Apenas escuchó aquellas palabras, Leandro se acercó de un salto y cerró la puerta del cuarto con seguro.

Serena no pudo evitar escuchar claramente la palabra “divorcio”. ¡Al fin, el momento que más había esperado en la vida estaba a punto de suceder!

—No escuché mal, ¿verdad? ¿Van a divorciarse o qué? —preguntó, rebosando alegría, buscando que alguien le confirmara la noticia.

Leandro no respondió de frente.

—Eso es asunto de adultos, deja de meterte.

—Pero, ¿sí es cierto o no? —Serena estaba a punto de explotar. Había esperado este momento durante cinco años; desde que entró a la prepa hasta la universidad, y ahora, ya estaba graduada.

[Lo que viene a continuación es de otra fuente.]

Thermal stability:
- 42% of the maximal activity; Quercus robur [Niehaus 1997]
- temperature profile of the isozymes; Hypocreales sp. [Kasieczka-Burnecka 2007]
- 10-55 °C (purified enzyme, stable at 10°C, loss of 30% activity at 30°C, loss of 50% activity at about 40°C, inactivation at 60°C); Bacillus pumilus [Liang 2020]
- 20-30 °C (isozymes TAH I and TAH II, stable); Hypocreales sp. [Kasieczka-Burnecka 2007]
- 20-40 °C (liquid-surface fermentation of Aspergillus); Aspergillus niger [Rana 2005]
- 20-60 °C (immobilized enzyme, 87% remaining activity after 1 h at 60°C); Aspergillus niger [Yu 2003]
- 20-60 °C (solid-state fermentation of Aspergillus); Aspergillus niger [Rana 2005]
- 20-60 °C (submerged fermentation of Aspergillus); Aspergillus niger [Rana 2005]
- 22-65 °C (the enzyme is quite unstable, losing about 50% of its activity after a 5 min incubation between 22 and 30°C, about 60% at 37°C, and is almost inactive after 5 min at 65°C); Lactiplantibacillus plantarum [Jimenez 2014a]
- 22-90 °C (the enzyme is very stable in the temperature range of 22-50°C for up to 70 h and has a half-life of about 72 h at 90°C); Aspergillus nidulans [Goncalves 2011]
- 25 °C (the enzyme is the most active after incubating at 25°C for 12 h); uncultured bacterium [Yao 2014a]
- 25-45 °C; Escherichia coli [Jana 2014]
- 25-55 °C (the enzyme shows stability in the range of 25-45°C for 24 h retaining more than 79% residual activity at 25°C, 91.7% at 35°C, 70.75% at 40°C and more than 31% at 45°C. At 55°C, very low residual activity of 2.5% in partially purified tannase is observed after 24 h); Penicillium sp. [Zakipour-Molkabadi 2013]
- 25-55 °C (the enzyme shows stability in the range of 25-45°C for 24 h retaining more than 80% residual activity at 25°C, 94.19% at 35°C, more than 92% at 40°C and more than 52% at 45°C. At 55°C, very low residual activity of 2.89% in partially purified tannase is observed after 24 h); Penicillium sp. [Zakipour-Molkabadi 2013]
- 25-65 °C; Aspergillus niger [Ramos 2011]
- 25-90 °C (at 25°C crude and immobilized enzyme show 78% and 81% relative activity while purified tannase has a relative activity of 70% at this temperature, at 80°C more than 50% relative activity is observed in crude and immobilized tannase while 45% in purified form, at 90°C crude and immobilized enzyme retain 23% and 31% relative activity while purified tannase shows a relative activity of only 11%); Talaromyces variabilis [Sharma 2008]
- 30 °C; Aspergillus oryzae [Iibuchi 1968]
- 30 °C (1 h, 61% residual activity); Penicillium restrictum [Batra 2005b]
- 30 °C (purified native enzyme, maintains 80% of its initial activity when incubated at 30°C for 60 min); Aspergillus fumigatus [Cavalcanti 2018]
- 30 °C (stable up to); Penicillium chrysogenum [Rajakumar 1983]
- 30 °C (stable up to for 1 h); Bacillus cereus [Mondal 2001]
- 30-45 °C (at 30°C the enzyme is totally stable between pH 3.0 and 8.0 for 2 h, the enzyme is stable up to 45°C); Aspergillus tamarii [Costa 2008]
- 30-45 °C (immobilized enzyme, 30% remaining activity after 1 h at 60°C); Aspergillus niger [Yu 2003]
- 30-50 °C (1 h, 85% residual activity); Aspergillus flavus [Batra 2005a]
- 30-50 °C (endogenous and recombinant tannases); Blastobotrys adeninivorans [Boeer 2009]
- 30-60 °C; Aspergillus fischeri, Aspergillus oryzae, Aspergillus japonicus, Cryphonectria parasitica [Aguilar 2001]
- 30-70 °C; Bacillus subtilis [Jana 2014]
- 30-70 °C (purified native enzyme, thermostable within the temperature range 30-70°C, 30 min); Kluyveromyces marxianus [Mahmoud 2018]
- 30-70 °C (the enzyme is stable only at 30°C for 24 h, retaining about 60% activity. The residual activity is 72% at 40°C for 2 h, 54% at 50°C for 6 h, 53% at 60°C for 4 h, and 72% at 70°C for 1 h); Aspergillus awamori [Beena 2010]
- 30-80 °C; Lysinibacillus sphaericus [Jana 2014]
- 4-45 °C; Aspergillus niger, Aspergillus flavus [Aguilar 2001]
- 4-45 °C (stable between); Aspergillus niger [Barthomeuf 1994]
- 40 °C (1 h, 100% residual activity); Penicillium charlesii [Batra 2005b]
- 40 °C (1 h, 90% residual activity); Penicillium restrictum [Batra 2005b]
- 40 °C (inactivation of purified enzyme after 255 min); Rhizopus arrhizus, Aspergillus foetidus [Mukherjee 2006]
- 40 °C (purified extracellular recombinant enzyme, pH 6.0, 60 min, stable up to); Aspergillus oryzae [Koseki 2018]
- 40 °C (significant decrease in thermal stability at temperatures above 40°C); Aspergillus foetidus [Naidu 2008a]
- 40 °C (stable for 20 min); Bacillus cereus [Mondal 2001]
- 40 °C (stable up to); Candida sp. (in: Saccharomycetales), Aspergillus niger [Aoki 1976b, Sabu 2005]
- 40 °C (the intracellular enzyme of the submerged fermentation is highly unstable above); Aspergillus niger [Lekha 1994]
- 40-50 °C (isozymes TAH I and TAH II, loss of 50-80% activity); Hypocreales sp. [Kasieczka-Burnecka 2007]
- 40-50 °C (the enzyme is stable below 40°C, as after prolonged incubation time it does not show obvious loss of activity under the standard conditions. However, the enzyme keeps only 47% of its activity after incubation at 50°C for 12 h); uncultured bacterium [Yao 2011]
- 40-50 °C (the enzyme is stable up to 40°C. Native enzyme retains more than 70% of ist activity after incubation at 50°C for 60 min, whereas the residual activity of recombinant enzyme is approximately 40% after treatment at 50°C for 60 min); Aspergillus oryzae [Mizuno 2014]
- 40-60 °C (after 12 h incubation, above 95% activity is retained at 40°C, while the enzyme retains more than 60% of its activity at 60°C); Penicillium chrysogenum [Gayen 2013]
- 40-60 °C (the enzyme is stable at temperatures between 40 and 60°C but loses all activity at 90-100°C); Trametes elegans [Ordonez 2011]
- 40-70 °C (purified native enzyme, the calculated half-life times at 40, 45, 50, 55, 60, and 70°C are 955.15, 142.0, 30.28, 17.88, 8.23, and 2.95 min, respectively, determination of thermodynamic parameters for irreversible thermal inactivation at 40-70°C); Aspergillus oryzae [Abdel-Naby 2016]
- 45 °C (95% stability up to); Penicillium chrysogenum [Rajakumar 1983]
- 45-50 °C (purified native enzyme, loses 50% activity after 120 min, the half-life is 60 min); Aspergillus fumigatus [Cavalcanti 2018]
- 45-55 °C (the enzyme retains more than 50% activity between 25 and 45°C but the activity drops off markedly above 45°C); Lactiplantibacillus plantarum [Iwamoto 2008]
- 45-65 °C (the protein dramatically loses its activity after 30 min at 65°C. However, the enzyme keeps more than 70% activity after 30 min of incubation at 55°C. The enzyme shows about 50 and 25% of the maximal activity after 6 and 18 h of incubation at 45°C, respectively); Streptococcus gallolyticus [Jimenez 2014b]
- 50 °C (1 h, 73% residual activity); Penicillium restrictum [Batra 2005b]
- 50 °C (1 h, 98% residual activity); Penicillium charlesii [Batra 2005b]
- 50 °C (88% of the activity retained, extracellular enzyme produced in the solid-state fermentation); Aspergillus niger [Lekha 1994]
- 50 °C (half-life of free enzyme: 90 min, half-life of immobilized enzyme: 120 min); Aspergillus oryzae [Abdel-Naby 1999]
- 50 °C (heat-denaturation above); Quercus robur [Niehaus 1997]
- 50 °C (stable up to, extracellular enzyme form); Aspergillus aculeatus [Banerjee 2001]
- 50 °C (the enzyme is inactivated after 30 min at 50°C); Citrobacter freundii [Murugan 2008]
- 50 °C (the immobilized enzyme retains about 75% of its initial activity after incubation at 50°C for 4 h, whereas the free enzyme retains 50% of its initial activity when exposed to the same condition); uncultured bacterium [Yao 2014a]
- 50-60 °C (60°C: heat stable for 10 min. 50°C: heat stable for 30 min, loses only 4% of its activity even after 60 min); Hyalopus sp. [Mahapatra 2009]
- 50-70 °C (half-lives of the enzyme at 50, 60, and 70°C are 281, 25, and 4 min, respectively); Aspergillus niger [Mata-Gomez 2009]
- 55 °C (activity completely lost after 20 min); Aspergillus oryzae [Iibuchi 1968]
- 60 °C (1 h, 100% residual activity); Aspergillus fumigatus, Aspergillus versicolor [Batra 2005b]
- 60 °C (1 h, 70% residual activity); Aspergillus flavus [Batra 2005a]
- 60 °C (1 h, 78% residual activity); Penicillium charlesii [Batra 2005b]
- 60 °C (83% of the activity retained, extracellular enzyme produced in the solid-state fermentation); Aspergillus niger [Lekha 1994]
- 60 °C (half-life of free enzyme: 18 min, half-life of immobilized enzyme: 40 min); Aspergillus oryzae [Abdel-Naby 1999]
- 60 °C (inactivation of purified enzyme after 105 min); Rhizopus arrhizus, Aspergillus foetidus [Mukherjee 2006]
- 60 °C (stable up to); Aspergillus flavus [Yamada 1968a]
- 60 °C (stable up to, intracellular enzyme form); Aspergillus aculeatus [Banerjee 2001]
- 60 °C (the enzyme retains 20% of its activity at 60°C); Enterobacter sp. [Sharma 2011]
- 60-70 °C (solid-state fermentation tannase and submerged fermentation tannase are stable at 60°C for 1 h incubation retaining around 90% of activity. Both purified tannases lose the activity at 80°C, nevertheless, the submerged fermentation tannase only loses 20% of activity at 70°C for 1 h incubation and solid-state fermentation tannase retaining 30% of activity at the same condition); Aspergillus niger [Renovato 2011]
- 60-80 °C (the immobilized enzyme has a half life of 24 h at 80°C at pH 5.0 and is stable from 60 to 75°C); Aspergillus nidulans [Goncalves 2013]
- 65 °C (inactivation of purified enzyme after 75 min); Rhizopus arrhizus, Aspergillus foetidus [Mukherjee 2006]
- 70 °C; Aspergillus oryzae [Yamada 1968a]
- 70 °C (1 h, 13% residual activity); Aspergillus fumigatus [Batra 2005b]
- 70 °C (1 h, 67% residual activity); Aspergillus versicolor [Batra 2005b]
- 70 °C (half-life of free enzyme: 8 min at, half-life of immobilized enzyme: 25 min); Aspergillus oryzae [Abdel-Naby 1999]
- 70 °C (midpoint of thermal inactivation at 70°C after 60 min of exposure); Fusarium subglutinans [Hamdy 2008]
- 70 °C (rapidly modified and loss of activity); Candida sp. (in: Saccharomycetales) [Aoki 1976b]
- 70 °C (the activity is rapidly lost); Aspergillus flavus [Yamada 1968a]
- 70 °C (use of heat mutant results in increased thermostability with optimal activity. The mutagenesis confers increased thermostability up to 70°C till 60 min, with 82.7% residual tannase activity); Aspergillus foetidus [Naidu 2008b]
- 70-80 °C (complete inactivation); Quercus robur [Niehaus 1997]
- 85 °C (activity completely lost after 10 min); Aspergillus oryzae [Iibuchi 1968]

En su cabeza, esa mujer ya debería haber sido echada desde hace muchísimo.

—Si de verdad es cierto, me voy en este momento a comprar dos paquetes de fuegos artificiales para celebrar —exclamó Serena, incapaz de ocultar su emoción.

Camila soltó una sonrisa leve y sin sonido. Así era la querida hermana de Leandro, siempre capaz de decir esas cosas sin importarle si ella estaba presente o no.

Y su hermano, como siempre, jamás le decía nada, ni siquiera una sola queja.

Si en ese instante pudieran divorciarse de una vez, hasta Camila se animaría a comprar unos fuegos artificiales y celebrar, como quien saluda un nuevo comienzo.

Leandro de pronto ya no aguantaba más la escena. De un jalón, tomó a Serena de la muñeca.

—Ven conmigo.

—¿A dónde vamos? —protestó Serena, arrastrada fuera del cuarto.

Leandro la llevó hasta su propio cuarto y, al entrar, cerró la puerta tras ellos.

—Hermano, me lastimaste —reclamó Serena, molesta, soltándose de su agarre. Su muñeca ya se había puesto roja.

La expresión de Leandro era todo menos amigable, pero a Serena no le importó y siguió insistiendo:

—¿De verdad vas a divorciarte de ella?

—¿Cómo debes llamarla? —Leandro dejó de consentirla como siempre y la miró con una seriedad que rara vez mostraba.

Serena, sintiéndose rebelde, murmuró entre dientes:

¡Tanto alboroto y todo para nada! ¡Se había ilusionado en vano!

—Hermano, de veras que no entiendo. Si la odias tanto, ¿por qué no te divorcias de ella? —Serena no lograba comprenderlo; en su mente había opciones mucho mejores—. Digo, Valentina es más guapa, tiene mejor figura, mejor carácter, y además...

—No hay comparación —la interrumpió Leandro de inmediato.

Serena interpretó eso como una confesión de su hermano, pensando que Camila no tenía nada que hacer frente a Valentina.

—¡Eso mismo digo! —afirmó convencida, y luego siguió preguntando—: Entonces, ¿cuándo piensas divorciarte?

—Asuntos de adultos, no te metas —Leandro cortó la conversación, dejando claro que no quería hablar más de eso.

Pero Serena ya había escuchado esa frase, así que contestó, inconforme:

—Ya no soy una niña.

—Tienes razón, ya te graduaste de la universidad —comentó Leandro, siguiéndole el juego—. A ver, dime, ¿qué planes tienes ahora?